Los Banos Enterprise
- Type: Biweekly newspaper
- Format: Tabloid
- Owner(s): Michael W. Braa
- Founder(s): P.H. Higgins
- Founded: 1891
- Language: English
- Circulation: 16,000
- OCLC number: 20400807
- Website: losbanosenterprise.com

= Los Banos Enterprise =

Newspaper in California

The Los Banos Enterprise is a newspaper that serves the city of Los Banos, California. The paper is printed bi-weekly and has a circulation of 16,000 copies. The paper had been owned by The McClatchy Company since 2003 until the company sold it in 2022 to Michael Braa.

== History ==
The Los Banos Enterprise was founded in March 1891 by Pete H. Higgins. He sold the paper in May 1891 to Carlos O. Freeman. Frank S. Smith bought the paper in 1896. A few years later the Enterprise was owned and operated by Willard Beebe. He bought the Colton News in 1903 and then leased the Enterprise to his brother Gilbert J. Beebe, who ran the paper for two years until his death from erysipelas in 1905. Fred S. Walker then became the owner. In 1906, he bought the Los Banos Advance and absorbed it into his paper. Walker sold the paper in 1908 to Leo H. Bowen and Milam G. Coats.

Mrs. Hazel Bowen took over management in February 1910. She bought the paper that April, and sold it a few days later. The new owner of the Enterprise was Bert A. Wilson. In 1915, Wilson was named post master of Los Banos. Needing to commit attention to his new position, Wilson leased the Enterprise to M.P. Lewis, who had been a foreman in the mechanical department of the paper. W.S. Walker became editor of the paper at that time. Wilson retained ownership of the Enterprise until 1944, when he sold it to Frank Merrick and Floyd R. Melvin.

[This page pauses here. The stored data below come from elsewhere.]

* L-Cysteine + [Enzyme]-cysteine <=> [Enzyme]-S-sulfanylcysteine. [Enzyme]-cysteine + L-Cysteine <=> [Enzyme]-S-sulfanylcysteine + L-Alanine (R07460, EC 2.8.1.7). Catalysed by cysteine desulfurase: TSH58p_07375, TSH58p_07580, nifS (TSH58p_07720).
* Sulfoacetaldehyde <=> Acetyl phosphate. Sulfoacetaldehyde + Orthophosphate <=> Acetyl phosphate + Sulfite (R05651, EC 2.3.3.15). Catalysed by sulfoacetaldehyde acetyltransferase: xsc (TSH58p_19730).
* Mercaptopyruvate <=> L-Cysteine. L-Cysteine + 2-Oxoglutarate <=> Mercaptopyruvate + Glutamate (R00896, EC 2.6.1.1). Catalysed by aspartate aminotransferase: TSH58p_09055.
* Phosphoenolpyruvate <=> Pyruvate. Nucleoside triphosphate + Pyruvate <=> NDP + Phosphoenolpyruvate (R02320, EC 2.7.1.40). Catalysed by pyruvate kinase: pyk.
* Oxaloacetate <=> L-Aspartate. L-Aspartate + H2O + Oxygen <=> Oxaloacetate + Ammonia + Hydrogen peroxide (R00357, EC 1.4.3.16). Catalysed by L-aspartate oxidase: TSH58p_25695.
* Glyoxylate <=> Glycolate. Glycolate + NAD+ <=> Glyoxylate + NADH + H+ (R00717, EC 1.1.1.26). Catalysed by glyoxylate reductase: TSH58p_11480.
* 2-Oxoglutarate <=> Succinyl-CoA. 2-Oxoglutarate + CoA + NAD+ <=> Succinyl-CoA + CO2 + NADH + H+ (R08549, EC 1.2.1.105). Catalysed by 2-oxoglutarate dehydrogenase E1 component: TSH58p_09440, TSH58p_19355; dihydrolipoyl dehydrogenase: TSH58p_13615, lpdA; 2-oxoglutarate dehydrogenase E2 component (dihydrolipoamide succinyltransferase): TSH58p_09445.
* D-Glutamate <=> D-Glutamine. D-Glutamine + H2O <=> D-Glutamate + Ammonia (R01579, EC 3.5.1.2). Catalysed by phosphoribosylformylglycinamidine synthase subunit PurQ / glutaminase: TSH58p_08740.
* (3S)-Citramalyl-CoA <=> Itaconyl-CoA. (3S)-Citramalyl-CoA <=> Itaconyl-CoA + H2O (R02491, EC 4.2.1.56). Catalysed by itaconyl-CoA hydratase: TSH58p_20920.
* (3S)-Citramalyl-CoA <=> (S)-2-Methylmalate. Succinyl-CoA + (S)-2-Methylmalate <=> Succinate + (3S)-Citramalyl-CoA (R03154, EC 2.8.3.22). Catalysed by itaconate CoA-transferase: TSH58p_23065, TSH58p_25140.
* 5'-Methylthioadenosine <=> 5'-S-Methyl-5'-thioinosine. 5'-Methylthioadenosine + H2O <=> 5'-S-Methyl-5'-thioinosine + Ammonia (R09660, EC 3.5.4.31). Catalysed by 5-methylthioadenosine/S-adenosylhomocysteine deaminase: TSH58p_03015.
* 2-Methylpropanoyl-CoA <=> 2-Methylprop-2-enoyl-CoA. 2-Methylpropanoyl-CoA + Acceptor <=> 2-Methylprop-2-enoyl-CoA + Reduced acceptor (R02661, EC 1.3.8.1, 1.3.8.7). Catalysed by butyryl-CoA dehydrogenase: TSH58p_00460; acyl-CoA dehydrogenase: TSH58p_00955, TSH58p_01420, TSH58p_16650, TSH58p_25125.
* 2-Methylprop-2-enoyl-CoA <=> (S)-3-Hydroxyisobutyryl-CoA. 2-Methylprop-2-enoyl-CoA + H2O <=> (S)-3-Hydroxyisobutyryl-CoA (R04224, EC 4.2.1.17). Catalysed by enoyl-CoA hydratase: TSH58p_11535.
* (S)-3-Hydroxyisobutyrate <=> (S)-Methylmalonate semialdehyde. (S)-3-Hydroxyisobutyrate + NAD+ <=> (S)-Methylmalonate semialdehyde + NADH + H+ (R05066, EC 1.1.1.31). Catalysed by 3-hydroxyisobutyrate dehydrogenase: mmsB (TSH58p_00400), TSH58p_14415, mmsB (TSH58p_31030).
* (S)-Methylmalonate semialdehyde <=> Propanoyl-CoA. (S)-Methylmalonate semialdehyde + CoA + NAD+ <=> Propanoyl-CoA + CO2 + NADH + H+ (R00935, EC 1.2.1.27). Catalysed by malonate-semialdehyde dehydrogenase (acetylating) / methylmalonate-semialdehyde dehydrogenase: mmsA.
* (S)-Methylmalonate semialdehyde <=> Methylmalonate. (S)-Methylmalonate semialdehyde + NAD+ + H2O <=> Methylmalonate + NADH + H+ (R03869, EC 1.2.1.3). Catalysed by aldehyde dehydrogenase (NAD+): TSH58p_21130, TSH58p_31020.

In 1963, W.J. McGiffin Newspapers bought the paper from Merrick and Melvin and named J. Frank Knebel as publisher. The company later renamed itself to Brehm Communications and the Enterprise was managed by its subsidiary San Luis Publishing Co., Inc. In 1984, the subsidiary was sold to Lesher Communications, owner of the Merced Sun-Star. In 1995, Lesher sold the Enterprise to USAMedia Group Inc., based in Crystal City, Missouri. The company's name was changed five years later to Pacific Sierra Publishing Company. In 2003, McClatchy purchased the Enterprise, along with the Merced Sun-Star and four other non-dailies, from Pacific Sierra. In 2022, McClatchy sold the Enterprise to Michael Braa.